**YOUR INSTRUCTIONS**
The records must be repeated exactly and in their entirety.

Collected data
Organism: Homo sapiens
Source: Enrichr library LINCS L1000 Chem Pert Consensus Sigs
Set type: genes differentially expressed after treatment with a drug or compound
Resource: https://maayanlab.cloud/sigcom-lincs/#/Download

Up-regulated or higher (247):
INSR, BHMT2, PAH, SRBD1, ASCL1, MEIS2, GABRP, CCL4, AMBP, COL9A2, VTCN1, TOP2A, HSD17B6, ARNT2, CD22, CCDC86, FGA, ANXA2, PEG3, CFI, DNAJA3, RIDA, NAP1L2, ENPP1, PRMT1,
STK26, FMO3, KIF20A, ANXA10, IGSF3, ARPC5, MYH10, COCH, TXNDC9, RRAS2, ISOC1, CADPS2, DIPK1A, MLPH, SDC1, PRKD3, IRS2, CAMP, MSH2, NOL3, CDC42EP3, SCN3A, PCP4, THBS1, SUPV3L1,
PLCXD1, NOX4, PCK2, DNAJC7, LGMN, CDH3, APOC3, APOB, TNF, EPCAM, C5, MOXD1, CA12, PAGE4, STEAP3, SYK, DENND1B, ROBO1, CAND1, ASGR1, NDFIP1, F9, RIC8A, SERPINF2, NELL2,
TF, CYP1B1, DPYD, FMO5, ANP32A, SUSD4, ITIH2, SDC2, FGL1, KRT15, CPB2, GPRC5C, ASPN, NEFH, ARG2, MS4A1, TCEAL2, AZGP1, PON3, ENC1, LBP, EXT1, SOBP, A2M, MSMB,
ID1, PIEZO1, DEFA4, SLC4A4, SFRP4, RFC5, CHI3L1, ADCY9, PSMF1, MCM2, NUP85, ANXA4, APBB2, CHST2, EXOC7, CSRP1, ALB, PCSK6, PAFAH1B1, PLCL1, AKAP1, SCUBE2, CA2, DTX4, NXN,
APOH, COL5A2, ORM1, PRG2, FGB, LDB2, CEACAM8, TNS3, POU2AF1, TK1, ITIH3, SHB, ADH1A, GOLM1, MXRA7, BTG2, PPP1R13B, GOT2, GSTA1, NHERF1, CEACAM1, SYT17, TAGLN, KCNK12, SNAI2,
IGFBP1, PER3, PTGIS, ABCA2, DUSP2, RAD23B, RBP4, PDE4A, RARRES2, PAX5, CD19, STON1, FXYD6, CERS2, NFKB2, CXCL12, CERS4, CAPN2, EPB41L4B, XYLT1, PLEKHM1, PLIN2, IFNAR1, HPGD, ADGRL2,
CCL5, FGG, CES1, COL4A6, BNC2, HGD, C7, ECHDC2, CYP2C8, CRABP1, HPD, SLPI, PIEZO2, SERPINA3, CYP2E1, NR2F1, SMC1A, ZNF423, RXRA, LRRC47, PDGFRA, HHEX, THBS2, IFRD2, MAGI2,
NVL, GPSM3, KRT19, AHSG, CP, RBP1, CDC25B, SLC16A5, PLK1, AK4, GNAS, MS4A3, BCL2, GC, OGN, SLC35E2B, HYAL1, TM4SF4, NFATC3, ELANE, ARMCX1, ESRP2, DNAJB1, CYB5R2, CLTC,
PEG10, MT1E, CALCA, MN1, DUT, AMIGO2, ARG1, FEZ1, S100P, ST6GAL1, POSTN, TBC1D9, NACC2, ISLR, PDE8B, EXOSC4, LTF, DCHS1, CDC20, SAMSN1, ABAT, COL4A3

Down-regulated or lower (244):
ABCG1, ABHD5, ACKR1, ACKR3, ADAMTS1, AKR1C3, ANKRD28, ANXA13, APOD, APOLD1, AQP1, AQP3, AREG, ARHGAP29, ARHGEF6, ARL6IP5, ASPH, ATF3, ATG3, ATP5ME, ATP6V1F, BHLHE41, BPGM, BRD2, BTG1,
BUD23, CALML4, CASP2, CCNB1IP1, CD163, CD1E, CD36, CD4, CD59, CD99, CDH17, CDH2, CDK7, CDKN2A, CEACAM5, CFAP298, CFD, CGRRF1, CHEK2, CLCA1, CLTB, CLU, CNPY3, COL15A1, COL4A2,
CRIP1, CRIP2, CRY1, CSF1R, CTSS, CTSZ, CYFIP2, CYTL1, DAB2, DACH1, DCBLD2, DDIT4, DDX3Y, DEFA5, DEFA6, DRC9, DVL3, E2F2, EDNRB, EIF1AY, EIF2S3, EMP1, EMX2, ENO2, ERAP2,
ETHE1, F13A1, F2RL1, FAR2, FDPS, FGFR1, FOSB, FYB1, GDF15, GGCT, GM2A, GMDS, GNG11, GPM6A, GSN, GSTA4, GUK1, HEBP2, HIP1, HMG20B, HMOX1, HNRNPL, HSPB8, IFI27, IFI44L,
IFI6, IFIT1, IFITM1, IGFBP5, IGSF6, IKZF1, IL15, IL6R, IL6ST, ISG15, ITGA5, ITGAE, ITGAV, ITIH5, ITM2A, JAM2, KDM5D, KLF4, KLF5, KLF6, KLHL24, KRT1, KRT10, KRT20, LAMA3,
LDHB, LEF1, LGALS4, LPIN1, LPXN, LSG1, LSM5, LXN, LY75, MAB21L2, MAN1A1, MAP1A, MAP7, MCAM, MEIS1, METTL5, MGLL, MGST3, MICA, MLF1, MMP3, MTHFD2, MUC2, MX1, NEDD9,
NETO2, NFATC1, NOTCH3, NPC2, NPR1, NRN1, OAS3, PARP2, PDE4DIP, PDK1, PDK4, PERP, PLA2G15, PLCB4, PPA1, PPIH, PRAME, PSAP, PTGDS, PTGS2, QPCT, R3HDM4, RAB11FIP1, RABAC1, RAMP1,
RARRES1, RASA4, RBMX2, RCAN1, RDH11, REG1A, REG1B, RGS2, RNASE1, RPL36, RPS4Y1, RRAD, RRS1, RWDD1, S100A11, S100A14, S100A8, SAP18, SCGB2A2, SELL, SERPINB6, SH3BP4, SH3YL1, SLC26A3, SLC38A6,
SLC44A4, SOX17, SPINK4, SPON1, SRC, SRGN, STAB1, STC1, STK17A, STN1, STXBP6, TACSTD2, TCEAL1, TCF7, TCIM, TFF3, TGFBI, TGFBR2, TIAM1, TICAM1, TIMP4, TKTL1, TM4SF1, TMED3, TMEM14B,
TNC, TNFAIP6, TPPP3, TRIM22, TSC22D1, TSC22D2, TSPO, TUBB2A, TYROBP, TYRP1, UFM1, USP18, VWF, WFDC1, YPEL5, ZC3H15, ZEB2, ZMAT3, ZYX

Set: Dipropyl-Dopamine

**EXERCISE SOLUTION**
Organism: Homo sapiens
Source: Enrichr library LINCS L1000 Chem Pert Consensus Sigs
Set type: genes differentially expressed after treatment with a drug or compound
Resource: https://maayanlab.cloud/sigcom-lincs/#/Download

Up-regulated or higher (247):
INSR, BHMT2, PAH, SRBD1, ASCL1, MEIS2, GABRP, CCL4, AMBP, COL9A2, VTCN1, TOP2A, HSD17B6, ARNT2, CD22, CCDC86, FGA, ANXA2, PEG3, CFI, DNAJA3, RIDA, NAP1L2, ENPP1, PRMT1,
STK26, FMO3, KIF20A, ANXA10, IGSF3, ARPC5, MYH10, COCH, TXNDC9, RRAS2, ISOC1, CADPS2, DIPK1A, MLPH, SDC1, PRKD3, IRS2, CAMP, MSH2, NOL3, CDC42EP3, SCN3A, PCP4, THBS1, SUPV3L1,
PLCXD1, NOX4, PCK2, DNAJC7, LGMN, CDH3, APOC3, APOB, TNF, EPCAM, C5, MOXD1, CA12, PAGE4, STEAP3, SYK, DENND1B, ROBO1, CAND1, ASGR1, NDFIP1, F9, RIC8A, SERPINF2, NELL2,
TF, CYP1B1, DPYD, FMO5, ANP32A, SUSD4, ITIH2, SDC2, FGL1, KRT15, CPB2, GPRC5C, ASPN, NEFH, ARG2, MS4A1, TCEAL2, AZGP1, PON3, ENC1, LBP, EXT1, SOBP, A2M, MSMB,
ID1, PIEZO1, DEFA4, SLC4A4, SFRP4, RFC5, CHI3L1, ADCY9, PSMF1, MCM2, NUP85, ANXA4, APBB2, CHST2, EXOC7, CSRP1, ALB, PCSK6, PAFAH1B1, PLCL1, AKAP1, SCUBE2, CA2, DTX4, NXN,
APOH, COL5A2, ORM1, PRG2, FGB, LDB2, CEACAM8, TNS3, POU2AF1, TK1, ITIH3, SHB, ADH1A, GOLM1, MXRA7, BTG2, PPP1R13B, GOT2, GSTA1, NHERF1, CEACAM1, SYT17, TAGLN, KCNK12, SNAI2,
IGFBP1, PER3, PTGIS, ABCA2, DUSP2, RAD23B, RBP4, PDE4A, RARRES2, PAX5, CD19, STON1, FXYD6, CERS2, NFKB2, CXCL12, CERS4, CAPN2, EPB41L4B, XYLT1, PLEKHM1, PLIN2, IFNAR1, HPGD, ADGRL2,
CCL5, FGG, CES1, COL4A6, BNC2, HGD, C7, ECHDC2, CYP2C8, CRABP1, HPD, SLPI, PIEZO2, SERPINA3, CYP2E1, NR2F1, SMC1A, ZNF423, RXRA, LRRC47, PDGFRA, HHEX, THBS2, IFRD2, MAGI2,
NVL, GPSM3, KRT19, AHSG, CP, RBP1, CDC25B, SLC16A5, PLK1, AK4, GNAS, MS4A3, BCL2, GC, OGN, SLC35E2B, HYAL1, TM4SF4, NFATC3, ELANE, ARMCX1, ESRP2, DNAJB1, CYB5R2, CLTC,
PEG10, MT1E, CALCA, MN1, DUT, AMIGO2, ARG1, FEZ1, S100P, ST6GAL1, POSTN, TBC1D9, NACC2, ISLR, PDE8B, EXOSC4, LTF, DCHS1, CDC20, SAMSN1, ABAT, COL4A3

Down-regulated or lower (244):
ABCG1, ABHD5, ACKR1, ACKR3, ADAMTS1, AKR1C3, ANKRD28, ANXA13, APOD, APOLD1, AQP1, AQP3, AREG, ARHGAP29, ARHGEF6, ARL6IP5, ASPH, ATF3, ATG3, ATP5ME, ATP6V1F, BHLHE41, BPGM, BRD2, BTG1,
BUD23, CALML4, CASP2, CCNB1IP1, CD163, CD1E, CD36, CD4, CD59, CD99, CDH17, CDH2, CDK7, CDKN2A, CEACAM5, CFAP298, CFD, CGRRF1, CHEK2, CLCA1, CLTB, CLU, CNPY3, COL15A1, COL4A2,
CRIP1, CRIP2, CRY1, CSF1R, CTSS, CTSZ, CYFIP2, CYTL1, DAB2, DACH1, DCBLD2, DDIT4, DDX3Y, DEFA5, DEFA6, DRC9, DVL3, E2F2, EDNRB, EIF1AY, EIF2S3, EMP1, EMX2, ENO2, ERAP2,
ETHE1, F13A1, F2RL1, FAR2, FDPS, FGFR1, FOSB, FYB1, GDF15, GGCT, GM2A, GMDS, GNG11, GPM6A, GSN, GSTA4, GUK1, HEBP2, HIP1, HMG20B, HMOX1, HNRNPL, HSPB8, IFI27, IFI44L,
IFI6, IFIT1, IFITM1, IGFBP5, IGSF6, IKZF1, IL15, IL6R, IL6ST, ISG15, ITGA5, ITGAE, ITGAV, ITIH5, ITM2A, JAM2, KDM5D, KLF4, KLF5, KLF6, KLHL24, KRT1, KRT10, KRT20, LAMA3,
LDHB, LEF1, LGALS4, LPIN1, LPXN, LSG1, LSM5, LXN, LY75, MAB21L2, MAN1A1, MAP1A, MAP7, MCAM, MEIS1, METTL5, MGLL, MGST3, MICA, MLF1, MMP3, MTHFD2, MUC2, MX1, NEDD9,
NETO2, NFATC1, NOTCH3, NPC2, NPR1, NRN1, OAS3, PARP2, PDE4DIP, PDK1, PDK4, PERP, PLA2G15, PLCB4, PPA1, PPIH, PRAME, PSAP, PTGDS, PTGS2, QPCT, R3HDM4, RAB11FIP1, RABAC1, RAMP1,
RARRES1, RASA4, RBMX2, RCAN1, RDH11, REG1A, REG1B, RGS2, RNASE1, RPL36, RPS4Y1, RRAD, RRS1, RWDD1, S100A11, S100A14, S100A8, SAP18, SCGB2A2, SELL, SERPINB6, SH3BP4, SH3YL1, SLC26A3, SLC38A6,
SLC44A4, SOX17, SPINK4, SPON1, SRC, SRGN, STAB1, STC1, STK17A, STN1, STXBP6, TACSTD2, TCEAL1, TCF7, TCIM, TFF3, TGFBI, TGFBR2, TIAM1, TICAM1, TIMP4, TKTL1, TM4SF1, TMED3, TMEM14B,
TNC, TNFAIP6, TPPP3, TRIM22, TSC22D1, TSC22D2, TSPO, TUBB2A, TYROBP, TYRP1, UFM1, USP18, VWF, WFDC1, YPEL5, ZC3H15, ZEB2, ZMAT3, ZYX

Set: Dipropyl-Dopamine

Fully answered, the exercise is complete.